:: YOUR TASK ::
Give again the line that contains "E4PD: Erythrose 4-phosphate" and every line after it to the end of the records. Keep them exactly as they are and add nothing.

[SUPPLIED MATERIAL — start]

Vitamin B6 metabolism in Enterococcus faecium UAA1007
Subsystem of AGORA2 Enterococcus faecium UAA1007, a genome-scale metabolic model of Enterococcus faecium UAA1007, version 2.01. It holds 4 reactions and 5 genes.

reaction | equation | compartment | EC | gene rule | PMID
E4PD: Erythrose 4-phosphate dehydrogenase | D-Erythrose 4-phosphate + H2O + NAD+ <-> 4-Phospho-D-erythronate + 2 H+ + NADH | cytosol | 1.2.1.72 | 1158545.3.1143.peg or 1158545.3.1729.peg | -
PERD: Erythronate 4-phosphate (4per) dehydrogenase | 4-Phospho-D-erythronate + NAD+ <-> H+ + NADH + 2-Oxo-3-hydroxy-4-phosphobutanoate | cytosol | 1.1.1.290 | 1158545.3.2072_4.peg or 1158545.3.2664_4.peg | -
PLPS: Pyridoxine biosynthesis glutamine amidotransferase | Glyceraldehyde 3-phosphate + L-glutamine + D-ribulose 5-phosphate(2-) -> L-glutamate + 3 H2O + H+ + phosphate + Pyridoxal 5-phosphate | cytosol | 2.4.2.- | - | -
PYDXK: Pyridoxal Kinase | ATP + Pyridoxal -> ADP + H+ + Pyridoxal 5-phosphate | cytosol | 2.7.1.35 | 1158545.3.1032_12.peg | -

[SUPPLIED MATERIAL — finish]

:: WORKED SOLUTION ::
E4PD: Erythrose 4-phosphate dehydrogenase | D-Erythrose 4-phosphate + H2O + NAD+ <-> 4-Phospho-D-erythronate + 2 H+ + NADH | cytosol | 1.2.1.72 | 1158545.3.1143.peg or 1158545.3.1729.peg | -
PERD: Erythronate 4-phosphate (4per) dehydrogenase | 4-Phospho-D-erythronate + NAD+ <-> H+ + NADH + 2-Oxo-3-hydroxy-4-phosphobutanoate | cytosol | 1.1.1.290 | 1158545.3.2072_4.peg or 1158545.3.2664_4.peg | -
PLPS: Pyridoxine biosynthesis glutamine amidotransferase | Glyceraldehyde 3-phosphate + L-glutamine + D-ribulose 5-phosphate(2-) -> L-glutamate + 3 H2O + H+ + phosphate + Pyridoxal 5-phosphate | cytosol | 2.4.2.- | - | -
PYDXK: Pyridoxal Kinase | ATP + Pyridoxal -> ADP + H+ + Pyridoxal 5-phosphate | cytosol | 2.7.1.35 | 1158545.3.1032_12.peg | -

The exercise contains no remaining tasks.